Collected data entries

::::

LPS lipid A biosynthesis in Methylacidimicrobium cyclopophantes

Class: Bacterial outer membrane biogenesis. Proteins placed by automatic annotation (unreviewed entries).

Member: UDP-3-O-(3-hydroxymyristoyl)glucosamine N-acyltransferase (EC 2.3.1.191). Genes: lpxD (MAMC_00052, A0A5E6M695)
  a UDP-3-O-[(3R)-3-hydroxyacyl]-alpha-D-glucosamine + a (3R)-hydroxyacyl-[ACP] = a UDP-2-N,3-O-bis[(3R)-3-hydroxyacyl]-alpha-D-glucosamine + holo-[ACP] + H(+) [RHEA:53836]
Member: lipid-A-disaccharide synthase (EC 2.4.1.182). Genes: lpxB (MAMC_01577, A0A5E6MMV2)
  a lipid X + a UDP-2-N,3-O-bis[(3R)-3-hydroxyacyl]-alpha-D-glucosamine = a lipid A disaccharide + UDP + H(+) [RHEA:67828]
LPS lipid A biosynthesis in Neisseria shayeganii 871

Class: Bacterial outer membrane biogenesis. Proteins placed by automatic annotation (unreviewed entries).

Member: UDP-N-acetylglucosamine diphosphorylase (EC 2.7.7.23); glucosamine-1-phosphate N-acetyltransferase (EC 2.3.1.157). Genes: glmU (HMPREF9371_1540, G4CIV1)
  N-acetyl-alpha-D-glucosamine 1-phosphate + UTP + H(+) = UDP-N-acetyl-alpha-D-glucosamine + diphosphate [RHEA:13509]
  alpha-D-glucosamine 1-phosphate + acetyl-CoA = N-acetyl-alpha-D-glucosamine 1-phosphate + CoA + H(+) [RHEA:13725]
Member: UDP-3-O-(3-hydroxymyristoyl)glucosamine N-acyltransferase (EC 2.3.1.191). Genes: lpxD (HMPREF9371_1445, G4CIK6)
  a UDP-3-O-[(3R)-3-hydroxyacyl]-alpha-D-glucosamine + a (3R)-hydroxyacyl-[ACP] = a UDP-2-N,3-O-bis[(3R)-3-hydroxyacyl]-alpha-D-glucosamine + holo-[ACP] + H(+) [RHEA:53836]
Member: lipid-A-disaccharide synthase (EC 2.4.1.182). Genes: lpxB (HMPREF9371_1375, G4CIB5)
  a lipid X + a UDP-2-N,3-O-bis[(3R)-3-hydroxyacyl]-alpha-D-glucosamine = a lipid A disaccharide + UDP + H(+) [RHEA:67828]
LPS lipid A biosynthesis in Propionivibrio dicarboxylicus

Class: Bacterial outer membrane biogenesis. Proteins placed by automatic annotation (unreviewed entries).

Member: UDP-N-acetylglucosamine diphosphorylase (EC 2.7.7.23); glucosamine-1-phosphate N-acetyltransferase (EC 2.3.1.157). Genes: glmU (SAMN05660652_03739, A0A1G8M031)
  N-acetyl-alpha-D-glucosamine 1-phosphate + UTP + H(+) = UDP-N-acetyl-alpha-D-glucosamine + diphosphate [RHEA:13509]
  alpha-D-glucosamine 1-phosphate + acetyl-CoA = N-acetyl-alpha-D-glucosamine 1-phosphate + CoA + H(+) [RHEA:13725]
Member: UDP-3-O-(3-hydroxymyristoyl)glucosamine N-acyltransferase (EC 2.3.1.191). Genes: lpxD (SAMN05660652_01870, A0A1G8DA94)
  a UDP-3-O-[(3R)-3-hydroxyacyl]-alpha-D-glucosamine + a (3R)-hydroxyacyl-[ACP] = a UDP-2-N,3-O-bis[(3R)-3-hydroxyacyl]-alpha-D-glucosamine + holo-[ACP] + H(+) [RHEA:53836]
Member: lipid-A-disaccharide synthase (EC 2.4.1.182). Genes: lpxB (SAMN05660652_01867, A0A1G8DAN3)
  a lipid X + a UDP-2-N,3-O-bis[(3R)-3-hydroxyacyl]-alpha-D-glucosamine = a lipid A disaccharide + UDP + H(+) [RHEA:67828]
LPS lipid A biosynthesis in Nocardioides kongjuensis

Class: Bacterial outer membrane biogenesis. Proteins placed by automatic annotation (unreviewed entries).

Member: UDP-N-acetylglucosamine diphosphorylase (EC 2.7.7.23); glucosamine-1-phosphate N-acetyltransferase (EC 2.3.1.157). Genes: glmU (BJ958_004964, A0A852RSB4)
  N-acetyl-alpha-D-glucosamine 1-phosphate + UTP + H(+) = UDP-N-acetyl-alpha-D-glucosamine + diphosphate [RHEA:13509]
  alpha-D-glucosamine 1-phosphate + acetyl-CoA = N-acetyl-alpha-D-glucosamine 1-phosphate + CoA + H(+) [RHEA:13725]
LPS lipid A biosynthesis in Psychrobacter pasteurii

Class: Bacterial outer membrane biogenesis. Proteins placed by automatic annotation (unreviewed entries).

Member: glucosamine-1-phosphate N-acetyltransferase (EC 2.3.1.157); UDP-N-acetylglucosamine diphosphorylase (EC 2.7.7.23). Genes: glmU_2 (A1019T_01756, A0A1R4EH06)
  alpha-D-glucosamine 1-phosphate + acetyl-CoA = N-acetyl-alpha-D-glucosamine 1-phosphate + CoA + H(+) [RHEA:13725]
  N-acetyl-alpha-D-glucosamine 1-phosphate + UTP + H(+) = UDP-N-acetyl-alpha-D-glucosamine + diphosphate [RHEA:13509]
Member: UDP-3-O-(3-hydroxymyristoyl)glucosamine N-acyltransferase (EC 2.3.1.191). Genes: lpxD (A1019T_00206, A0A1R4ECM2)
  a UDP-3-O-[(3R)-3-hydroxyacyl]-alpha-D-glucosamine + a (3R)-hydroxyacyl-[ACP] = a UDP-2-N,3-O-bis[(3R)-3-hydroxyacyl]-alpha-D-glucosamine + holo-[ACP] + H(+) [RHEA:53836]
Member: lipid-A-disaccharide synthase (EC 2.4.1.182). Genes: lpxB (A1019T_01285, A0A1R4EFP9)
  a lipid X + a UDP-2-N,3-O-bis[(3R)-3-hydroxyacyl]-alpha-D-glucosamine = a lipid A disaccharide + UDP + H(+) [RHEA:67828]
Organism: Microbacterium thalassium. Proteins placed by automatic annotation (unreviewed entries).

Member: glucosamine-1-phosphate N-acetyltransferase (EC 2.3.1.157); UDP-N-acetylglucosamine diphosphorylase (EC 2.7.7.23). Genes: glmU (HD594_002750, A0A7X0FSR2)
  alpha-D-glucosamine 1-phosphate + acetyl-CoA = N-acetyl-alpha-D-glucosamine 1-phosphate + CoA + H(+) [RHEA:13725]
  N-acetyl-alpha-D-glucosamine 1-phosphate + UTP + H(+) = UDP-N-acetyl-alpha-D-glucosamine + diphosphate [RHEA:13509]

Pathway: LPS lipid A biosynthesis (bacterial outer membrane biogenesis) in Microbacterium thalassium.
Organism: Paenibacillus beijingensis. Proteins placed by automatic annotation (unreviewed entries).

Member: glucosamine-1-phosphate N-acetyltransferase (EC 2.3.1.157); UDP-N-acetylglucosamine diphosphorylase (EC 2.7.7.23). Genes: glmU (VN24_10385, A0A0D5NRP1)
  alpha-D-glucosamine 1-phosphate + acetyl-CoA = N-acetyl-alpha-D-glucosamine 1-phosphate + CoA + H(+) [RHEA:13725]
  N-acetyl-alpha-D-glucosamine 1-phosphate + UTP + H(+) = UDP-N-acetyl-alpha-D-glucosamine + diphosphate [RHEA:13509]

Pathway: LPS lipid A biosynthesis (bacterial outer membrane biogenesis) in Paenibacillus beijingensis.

::::

Those lines of the records that contain the string "diphosphorylase" should be identified and copied.

● **OUTPUT BELOW**
Member: UDP-N-acetylglucosamine diphosphorylase (EC 2.7.7.23); glucosamine-1-phosphate N-acetyltransferase (EC 2.3.1.157). Genes: glmU (HMPREF9371_1540, G4CIV1)
Member: UDP-N-acetylglucosamine diphosphorylase (EC 2.7.7.23); glucosamine-1-phosphate N-acetyltransferase (EC 2.3.1.157). Genes: glmU (SAMN05660652_03739, A0A1G8M031)
Member: UDP-N-acetylglucosamine diphosphorylase (EC 2.7.7.23); glucosamine-1-phosphate N-acetyltransferase (EC 2.3.1.157). Genes: glmU (BJ958_004964, A0A852RSB4)
Member: glucosamine-1-phosphate N-acetyltransferase (EC 2.3.1.157); UDP-N-acetylglucosamine diphosphorylase (EC 2.7.7.23). Genes: glmU_2 (A1019T_01756, A0A1R4EH06)
Member: glucosamine-1-phosphate N-acetyltransferase (EC 2.3.1.157); UDP-N-acetylglucosamine diphosphorylase (EC 2.7.7.23). Genes: glmU (HD594_002750, A0A7X0FSR2)
Member: glucosamine-1-phosphate N-acetyltransferase (EC 2.3.1.157); UDP-N-acetylglucosamine diphosphorylase (EC 2.7.7.23). Genes: glmU (VN24_10385, A0A0D5NRP1)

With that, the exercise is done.